Serve broccoli raw or lightly steamed, perhaps with cos, pancetta and mint almond cream.
Serve broccoli raw or lightly steamed, perhaps with cos, pancetta and mint almond cream. Edwina Pickles

What is the healthiest way to prepare broccoli? N. Leaver

When I was working in television I remember asking an editor to remove the on-air chef's line, "Eat a brassica a day and you can drink and smoke as much as you like and you will never die". The drivel food celebrities expound. Brassicas are vegies in the cabbage family – kale, brussels sprouts and turnips, to mention a few. Studies have shown that people who have a diet high in brassicas are less likely to develop certain cancers. There is a compound in brassicas called glucosinolates that appears to be doing the work. It sits dormant in the leaves and stem but when chewed by bugs it's transformed by an enzyme, making the leaves less palatable to the insects.

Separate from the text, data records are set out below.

MNXR207178: reaction in the MetaNetX namespace

Reaction: Oxidized thioredoxin + NADPH = Reduced thioredoxin + NADP(+)
Not balanced or not checked.
Compounds:
- Oxidized thioredoxin (MNXM1564114; vmhM:trdox), C6H8N2O2S2*4, charge 0, SMILES [*]N[C@@H](CSSC[C@H](N[*])C([*])=O)C([*])=O
- NADPH (MNXM738702; chebi:57783), C21H26N7O17P3, charge -4, SMILES NC(=O)C1=CN([C@@H]2O[C@H](COP(=O)([O-])OP(=O)([O-])OC[C@H]3O[C@@H](N4C=NC5=C4N=CN=C5N)[C@H](OP(=O)([O-])[O-])[C@@H]3O)[C@@H](O)[C@H]2O)C=CC1
- Reduced thioredoxin (MNXM1564115; vmhM:trdrd), C10H14N4O4S2*4, charge 0, SMILES [*]N[C@@H](CS)C(=O)N[C@@H]([*])C(=O)N[C@@H]([*])C(=O)N[C@@H](CS)C([*])=O
- NADP(+) (MNXM5; chebi:58349), C21H25N7O17P3, charge -3, SMILES NC(=O)C1=CC=C[N+]([C@@H]2O[C@H](COP(=O)([O-])OP(=O)([O-])OC[C@H]3O[C@@H](N4C=NC5=C4N=CN=C5N)[C@H](OP(=O)([O-])[O-])[C@@H]3O)[C@@H](O)[C@H]2O)=C1

The same reaction in each source database:
- VMH TRDR: h + Nicotinamide adenine dinucleotide phosphate - reduced + Oxidized thioredoxin => Nicotinamide adenine dinucleotide phosphate + Reduced thioredoxin
- VMH TRDRm: h + Nicotinamide adenine dinucleotide phosphate - reduced + Oxidized thioredoxin => Nicotinamide adenine dinucleotide phosphate + Reduced thioredoxin
- VMH TRDRr: Nicotinamide adenine dinucleotide phosphate - reduced + h + Oxidized thioredoxin => Nicotinamide adenine dinucleotide phosphate + Reduced thioredoxin
- VMH r1433: Nicotinamide adenine dinucleotide phosphate + Reduced thioredoxin => h + Nicotinamide adenine dinucleotide phosphate - reduced + Oxidized thioredoxin
- PPARA protein affects the susceptibility to [Bezafibrate results in increased expression of ACACA mRNA] (PMID 19124612)
- PPARA protein affects the susceptibility to [Bezafibrate results in increased expression of ACACA protein] (PMID 19124612)
- PPARA protein affects the susceptibility to [Bezafibrate results in increased expression of ACACB mRNA] (PMID 19124612)
- PPARA protein affects the reaction [Bezafibrate results in increased expression of ACADL mRNA] (PMID 12782154)
- PPARA protein affects the reaction [Bezafibrate results in increased expression of ACADL protein] (PMID 12782154)
- Bezafibrate inhibits the reaction [CYP19A1 gene mutant form results in decreased expression of ACADM mRNA] (PMID 11929713)
- Bezafibrate inhibits the reaction [SLC27A2 gene mutant form results in decreased expression of ACADM mRNA] (PMID 11929713)
- PPARA protein affects the susceptibility to [Bezafibrate results in increased expression of ACADM mRNA] (PMID 19124612)
- Butyrates promotes the reaction [Bezafibrate results in increased expression of ACADVL mRNA] (PMID 22338096)
- PPARA protein affects the reaction [Bezafibrate results in increased expression of ACADVL mRNA] (PMID 12782154)
- PPARA protein affects the reaction [Bezafibrate results in increased expression of ACADVL protein] (PMID 12782154)
- Bezafibrate inhibits the reaction [CYP19A1 gene mutant form results in decreased expression of ACOX1 mRNA] (PMID 11929713)
- PPARA protein affects the reaction [Bezafibrate results in increased expression of ACOX1 mRNA] (PMID 12782154, 21324916)
- [Sodium Glutamate co-treated with Bezafibrate] results in increased expression of ACOX1 mRNA (PMID 21549692)
- Butyrates promotes the reaction [Bezafibrate results in increased expression of ACSL1 mRNA] (PMID 22338096)
- PPARA protein affects the susceptibility to [Bezafibrate results in increased expression of ACSL1 mRNA] (PMID 19124612)
- Bezafibrate inhibits the reaction [Carbon Tetrachloride results in increased expression of ACTA2 mRNA] (PMID 40024562)
- Bezafibrate inhibits the reaction [Carbon Tetrachloride results in increased expression of ACTA2 protein] (PMID 40024562)
- Bezafibrate inhibits the reaction [[Choline deficiency co-treated with Methionine deficiency] results in increased expression of ACTA2 mRNA] (PMID 18513333)
- Bezafibrate inhibits the reaction [Sodium Glutamate results in decreased expression of ADIPOQ protein] (PMID 21549692)
- Bezafibrate inhibits the reaction [AKT1 protein mutant form results in increased susceptibility to Glucose deficiency] (PMID 15806154)
- dorsomorphin inhibits the reaction [Bezafibrate results in increased expression of ALPL mRNA] (PMID 21499286)
- GSK0660 inhibits the reaction [Bezafibrate results in increased expression of ALPL mRNA] (PMID 21499286)
- Bezafibrate promotes the reaction [APOA1 protein results in increased secretion of Lipids] (PMID 19201410)
- PPARA protein affects the reaction [Bezafibrate results in decreased expression of APOB mRNA alternative form] (PMID 12782154)
- PPARD protein affects the reaction [Bezafibrate results in decreased expression of APOB mRNA alternative form] (PMID 12782154)
- PPARA protein affects the reaction [Bezafibrate results in decreased expression of APOC2 mRNA] (PMID 12782154)
- PPARD protein affects the reaction [Bezafibrate results in decreased expression of APOC2 mRNA] (PMID 12782154)
- PPARA protein affects the reaction [Bezafibrate results in decreased expression of APOC3 mRNA] (PMID 12782154)
- PPARD protein affects the reaction [Bezafibrate results in decreased expression of APOC3 mRNA] (PMID 12782154)
- [CLOCK protein binds to BMAL1 protein] promotes the reaction [Bezafibrate results in increased expression of SERPINE1 mRNA] (PMID 20400680)
- dorsomorphin inhibits the reaction [Bezafibrate results in increased expression of BMP2 mRNA] (PMID 21499286)
- GSK0660 inhibits the reaction [Bezafibrate results in increased expression of BMP2 mRNA] (PMID 21499286)
- Bezafibrate inhibits the reaction [[Choline deficiency co-treated with Methionine deficiency] results in decreased expression of CAT mRNA] (PMID 18513333)
- Bezafibrate inhibits the reaction [[Choline deficiency co-treated with Methionine deficiency] results in increased expression of CCL2 mRNA] (PMID 18513333)
- PPARA protein affects the susceptibility to [Bezafibrate results in increased expression of CD36 mRNA] (PMID 19124612)
- PPARD protein affects the reaction [Bezafibrate results in increased expression of CD36 mRNA] (PMID 12782154)
- CLOCK protein affects the reaction [Bezafibrate results in increased expression of SERPINE1 mRNA] (PMID 20400680)
- Bezafibrate inhibits the reaction [Carbon Tetrachloride results in increased expression of COL1A1 mRNA] (PMID 40024562)
- Bezafibrate inhibits the reaction [[Choline deficiency co-treated with Methionine deficiency] results in increased expression of COL1A1 mRNA] (PMID 18513333)
- [Butyrates co-treated with Bezafibrate] results in increased expression of CPT1A mRNA (PMID 22338096)
- PPARA protein affects the susceptibility to [Bezafibrate results in increased expression of CPT1A mRNA] (PMID 19124612)
- [Sodium Glutamate co-treated with Bezafibrate] results in increased expression of CPT1A mRNA (PMID 21549692)
- PPARA protein affects the reaction [Bezafibrate results in increased expression of CPT1B mRNA] (PMID 21324916)
- PPARA protein promotes the reaction [Bezafibrate results in increased expression of CYP4A10 mRNA] (PMID 20854792)
- PPARA protein affects the reaction [Bezafibrate results in increased expression of CYP4A14 mRNA] (PMID 12782154)
- PPARA protein affects the reaction [Bezafibrate results in increased expression of EHHADH protein] (PMID 12782154)
- PPARA protein affects the susceptibility to [Bezafibrate results in increased expression of EHHADH mRNA] (PMID 19124612)
- Butyrates promotes the reaction [Bezafibrate results in increased expression of FABP1 mRNA] (PMID 22338096)
- PPARA protein affects the reaction [Bezafibrate results in increased expression of FABP1 mRNA] (PMID 12782154)
- PPARA protein affects the reaction [Bezafibrate results in increased expression of FABP1 protein] (PMID 12782154)
- PPARA protein affects the reaction [Bezafibrate results in increased expression of FABP4 mRNA] (PMID 21324916)
- Bezafibrate promotes the reaction [PPARA protein binds to FGF21 promoter] (PMID 22338096)
- [Bezafibrate promotes the reaction [PPARA protein binds to FGF21 promoter]] which results in decreased expression of HDAC3 protein (PMID 22338096)
- [Bezafibrate promotes the reaction [PPARA protein binds to FGF21 promoter]] which results in increased expression of POLR2A protein (PMID 22338096)
- Butyrates promotes the reaction [Bezafibrate results in increased expression of FGF21 mRNA] (PMID 22338096)
- Butyrates promotes the reaction [Bezafibrate results in increased expression of FGF21 protein] (PMID 22338096)
- PPARA protein promotes the reaction [Bezafibrate results in increased expression of FGF21 mRNA] (PMID 20854792)
- PPARA protein affects the susceptibility to [Bezafibrate results in increased expression of GPAM mRNA] (PMID 19124612)
- Bucladesine promotes the reaction [Bezafibrate results in increased expression of GPD1 mRNA] (PMID 1976021)
- Bezafibrate promotes the reaction [Sodium Glutamate results in increased expression of GPT protein] (PMID 21549692)
- Butyrates promotes the reaction [Bezafibrate results in increased expression of HMGCS2 mRNA] (PMID 22338096)
- Bezafibrate inhibits the reaction [[Choline deficiency co-treated with Methionine deficiency] results in increased expression of IL1B mRNA] (PMID 18513333)
- Bezafibrate inhibits the reaction [[Choline deficiency co-treated with Methionine deficiency] results in increased expression of IL6 mRNA] (PMID 18513333)
A drug

Properties:
* Formula: C32H30F5N3O5
* Exact mass: 631.2106
* Mol weight: 631.59

Efficacy:
* Anti-endometriosis, Gonadotropin-releasing hormone receptor antagonist

Targets:
* GNRHR

Pathways of the targets:
* Neuroactive ligand-receptor interaction (hsa04080)
* GnRH signaling pathway (hsa04912)

This drug is Elagolix (USAN/INN).
KEGG drug D09335

Classification:
* Anatomical Therapeutic Chemical (ATC) classification > H SYSTEMIC HORMONAL PREPARATIONS, EXCL. SEX HORMONES AND INSULINS > H01 PITUITARY AND HYPOTHALAMIC HORMONES AND ANALOGUES > H01C HYPOTHALAMIC HORMONES > H01CC Anti-gonadotropin-releasing hormones > H01CC03 Elagolix
* Target-based classification of drugs > G Protein-coupled receptors > Rhodopsin family > Gonadotropin-releasing hormone > GNRHR

Comment:
* Treatment of hormone-dependent diseases such as endometriosis, uterine fibroids, prostate cancer, and benign prostatic hyperplasia
* ATC code: H01CC03
* Chemical structure group: DG01345
* Product (DG01345): D09336<US>

Cross-references:
* CAS: 834153-87-6
* PubChem: 96026015
* ChEBI: 177453
* PDB-CCD: F5O[PDBj]
* LigandBox: D09335
Relations of Homo sapiens ANKRD30BP3 in Comparative Toxicogenomics Database, through Pathway Commons

ANKRD30BP3 is affected by paracetamol [PMID 29067470].
Curated chemical-gene interactions, Comparative Toxicogenomics Database
Organism: Ovis aries

The compound results in decreased activity of protein:
- NOS3 (PMID 12489993)

The compound results in increased nitrosation of protein:
- NOS3 (PMID 11509453)

Interactions in context:
- [S-Nitroso-N-Acetylpenicillamine results in increased abundance of the compound] inhibits the reaction [Lipopolysaccharides results in increased activity of CASP3 protein] (PMID 9755104)
- [the compound co-treated with EDN1 protein] results in increased abundance of Peroxynitrous Acid (PMID 11509453)
- MT1 protein results in decreased susceptibility to the compound (PMID 16723513)
- PD 156707 inhibits the reaction [the compound results in increased nitrosation of NOS3 protein] (PMID 11509453)
- Peroxynitrous Acid affects the reaction [the compound results in decreased activity of NOS3 protein] (PMID 12489993)
- Superoxides affects the reaction [the compound results in decreased activity of NOS3 protein] (PMID 12489993)

Effects on cell and tissue processes:
- [S-Nitroso-N-Acetylpenicillamine results in increased abundance of the compound] inhibits the reaction [Lipopolysaccharides results in increased apoptotic process], in Pulmonary Artery, Endothelial Cells, Cells, Cultured (PMID 9755104)

Compound: Nitric Oxide (MeSH D009569)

We, however, find these mustard-tasting compounds rather delicious. To get the best out of your brassicas, you need to eat them raw to get the chemical reaction going. Steaming for a short period will not affect the enzyme or the vitamin C content. Microwaving brassicas until cooked destroys vitamin C and deactivates the enzyme. Boiling leaches the glucosinolates into the water. So, if optimum health benefit is your goal, serve broccoli raw, lightly steamed or flashed briefly in a hot pan. Remember that however you prepare them, brassicas are still full of fibre and are incredibly tasty. Bacon, butter and lemon juice are their natural companions.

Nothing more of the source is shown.